Records from a collection
One subsystem of Lactobacillus reuteri strain ZLR003 (Tjmoutinho/Lactobacillus), a genome-scale metabolic model of Limosilactobacillus reuteri: 3 reactions and 3 genes.
The model file names no subsystems; reactions are grouped by the subsystem or pathway that their identifiers have in BiGG, VMH, KEGG or MetaCyc.

reaction | equation | compartment | EC | gene rule | PMID
glutamate racemase | L-Glutamate ⇌ D-Glutamate | cytosol | 5.1.1.3 | 1598__SBML_DOToSBML_DOT__peg_._594 or 1598__SBML_DOToSBML_DOT__peg_._514 | -
UDP-N-acetylmuramoyl-L-alanine:D-glutamate ligase(ADP-forming) | ATP + D-Glutamate + UDP-N-acetylmuramoyl-L-alanine → ADP + Phosphate + H+ + UDP-N-acetylmuramoyl-L-alanyl-D-glutamate | cytosol | 6.3.2.9 | 1598__SBML_DOToSBML_DOT__peg_._538 | -
UDP-N-acetylmuramate:L-alanine ligase (ADP-forming) | ATP + L-Alanine + UDP-MurNAc → ADP + Phosphate + H+ + UDP-N-acetylmuramoyl-L-alanine | cytosol | 6.3.2.8 | - | -

Subsystem: D-Glutamine and D-glutamate metabolism
[Further reactions]
- 3-Methyl-2-oxobutanoic acid <=> L-Valine. L-Valine + 2-Oxoglutarate <=> 3-Methyl-2-oxobutanoic acid + L-Glutamate (R01214, EC 2.6.1.42). Catalysed by branched-chain amino acid aminotransferase: K1I41_11450, K1I41_12295.
- (S)-3-Methyl-2-oxopentanoic acid <=> L-Isoleucine. L-Isoleucine + 2-Oxoglutarate <=> (S)-3-Methyl-2-oxopentanoic acid + L-Glutamate (R02199, EC 2.6.1.42). Catalysed by branched-chain amino acid aminotransferase: K1I41_11450, K1I41_12295.
- L-Cystathionine => L-Homocysteine. L-Cystathionine + H2O <=> L-Homocysteine + Ammonia + Pyruvate (R01286, EC 4.4.1.13). Catalysed by cysteine-S-conjugate beta-lyase: K1I41_03415.
- N-Acetyl-L-glutamate 5-semialdehyde => N-Acetylornithine. N-Acetylornithine + 2-Oxoglutarate <=> N-Acetyl-L-glutamate 5-semialdehyde + L-Glutamate (R02283, EC 2.6.1.11). Catalysed by acetylornithine/N-succinyldiaminopimelate aminotransferase: K1I41_07845.
- L-Methionine => S-Adenosyl-L-methionine. Orthophosphate + Diphosphate + S-Adenosyl-L-methionine <=> ATP + L-Methionine + H2O (R00177, EC 2.5.1.6). Catalysed by S-adenosylmethionine synthetase: metK (K1I41_06085).
- S-Adenosyl-L-homocysteine => S-Ribosyl-L-homocysteine. S-Adenosyl-L-homocysteine + H2O <=> S-Ribosyl-L-homocysteine + Adenine (R00194, EC 3.2.2.9). Catalysed by adenosylhomocysteine nucleosidase: K1I41_09860.
- Chorismate => Anthranilate. Chorismate + Ammonia <=> Anthranilate + Pyruvate + H2O (R00985, EC 4.1.3.27). Catalysed by anthranilate synthase component II: K1I41_08190.
- Chorismate => Anthranilate. Chorismate + L-Glutamine <=> Anthranilate + Pyruvate + L-Glutamate (R00986, EC 4.1.3.27). Catalysed by anthranilate synthase component II: K1I41_08190.
- Chorismate <=> Prephenate (R01715, EC 5.4.99.5). Catalysed by chorismate mutase: K1I41_06130.
- Phenylpyruvate => L-Phenylalanine. L-Phenylalanine + 2-Oxoglutarate <=> Phenylpyruvate + L-Glutamate (R00694, EC 2.6.1.1). Catalysed by aspartate aminotransferase: K1I41_01630, K1I41_08050.
- 3-(4-Hydroxyphenyl)pyruvate => L-Tyrosine. L-Tyrosine + 2-Oxoglutarate <=> 3-(4-Hydroxyphenyl)pyruvate + L-Glutamate (R00734, EC 2.6.1.1). Catalysed by aspartate aminotransferase: K1I41_01630, K1I41_08050.
- L-Serine + L-Homocysteine => L-Cystathionine. L-Serine + L-Homocysteine <=> L-Cystathionine + H2O (R01290, EC 4.2.1.22). Catalysed by cystathionine beta-synthase: K1I41_00815, K1I41_08580.
- D-Ribose 5-phosphate => 5-Phospho-alpha-D-ribose 1-diphosphate. ATP + D-Ribose 5-phosphate <=> AMP + 5-Phospho-alpha-D-ribose 1-diphosphate (R01049, EC 2.7.6.1). Catalysed by ribose-phosphate pyrophosphokinase: K1I41_04920.
- L-Aspartate <=> Oxaloacetate. L-Aspartate + 2-Oxoglutarate <=> Oxaloacetate + L-Glutamate (R00355, EC 2.6.1.1). Catalysed by aspartate aminotransferase: K1I41_01630, K1I41_08050.
- L-Glutamate => L-Glutamine. ATP + L-Glutamate + Ammonia <=> ADP + Orthophosphate + L-Glutamine (R00253, EC 6.3.1.2). Catalysed by glutamine synthetase: K1I41_11620.
- L-Threonine <=> Glycine. L-Threonine <=> Glycine + Acetaldehyde (R00751, EC 4.1.2.48). Catalysed by threonine aldolase: K1I41_08565.
- Glycine <=> L-Serine. 5,10-Methylenetetrahydrofolate + Glycine + H2O <=> Tetrahydrofolate + L-Serine (R00945, EC 2.1.2.1). Catalysed by glycine hydroxymethyltransferase: K1I41_10885.
- L-Serine => Pyruvate. L-Serine <=> Pyruvate + Ammonia (R00220, EC 4.3.1.17). Catalysed by L-serine dehydratase: K1I41_10285.
- L-Phenylalanine => L-Tyrosine. Tetrahydrobiopterin + L-Phenylalanine + Oxygen <=> Dihydrobiopterin + L-Tyrosine + H2O (R01795, EC 1.14.16.1). Catalysed by phenylalanine-4-hydroxylase: K1I41_06425.
- L-Leucine <=> 4-Methyl-2-oxopentanoate. L-Leucine + 2-Oxoglutarate <=> 4-Methyl-2-oxopentanoate + L-Glutamate (R01090, EC 2.6.1.42). Catalysed by branched-chain amino acid aminotransferase: K1I41_11450, K1I41_12295.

• TASK REQUIREMENTS
In the data above, start at the line that has "- Phenylpyruvate =>", stop after the line that has "- L-Serine =>", and print every line in between exactly as it stands.

• ANSWER AREA
- Phenylpyruvate => L-Phenylalanine. L-Phenylalanine + 2-Oxoglutarate <=> Phenylpyruvate + L-Glutamate (R00694, EC 2.6.1.1). Catalysed by aspartate aminotransferase: K1I41_01630, K1I41_08050.
- 3-(4-Hydroxyphenyl)pyruvate => L-Tyrosine. L-Tyrosine + 2-Oxoglutarate <=> 3-(4-Hydroxyphenyl)pyruvate + L-Glutamate (R00734, EC 2.6.1.1). Catalysed by aspartate aminotransferase: K1I41_01630, K1I41_08050.
- L-Serine + L-Homocysteine => L-Cystathionine. L-Serine + L-Homocysteine <=> L-Cystathionine + H2O (R01290, EC 4.2.1.22). Catalysed by cystathionine beta-synthase: K1I41_00815, K1I41_08580.
- D-Ribose 5-phosphate => 5-Phospho-alpha-D-ribose 1-diphosphate. ATP + D-Ribose 5-phosphate <=> AMP + 5-Phospho-alpha-D-ribose 1-diphosphate (R01049, EC 2.7.6.1). Catalysed by ribose-phosphate pyrophosphokinase: K1I41_04920.
- L-Aspartate <=> Oxaloacetate. L-Aspartate + 2-Oxoglutarate <=> Oxaloacetate + L-Glutamate (R00355, EC 2.6.1.1). Catalysed by aspartate aminotransferase: K1I41_01630, K1I41_08050.
- L-Glutamate => L-Glutamine. ATP + L-Glutamate + Ammonia <=> ADP + Orthophosphate + L-Glutamine (R00253, EC 6.3.1.2). Catalysed by glutamine synthetase: K1I41_11620.
- L-Threonine <=> Glycine. L-Threonine <=> Glycine + Acetaldehyde (R00751, EC 4.1.2.48). Catalysed by threonine aldolase: K1I41_08565.
- Glycine <=> L-Serine. 5,10-Methylenetetrahydrofolate + Glycine + H2O <=> Tetrahydrofolate + L-Serine (R00945, EC 2.1.2.1). Catalysed by glycine hydroxymethyltransferase: K1I41_10885.
- L-Serine => Pyruvate. L-Serine <=> Pyruvate + Ammonia (R00220, EC 4.3.1.17). Catalysed by L-serine dehydratase: K1I41_10285.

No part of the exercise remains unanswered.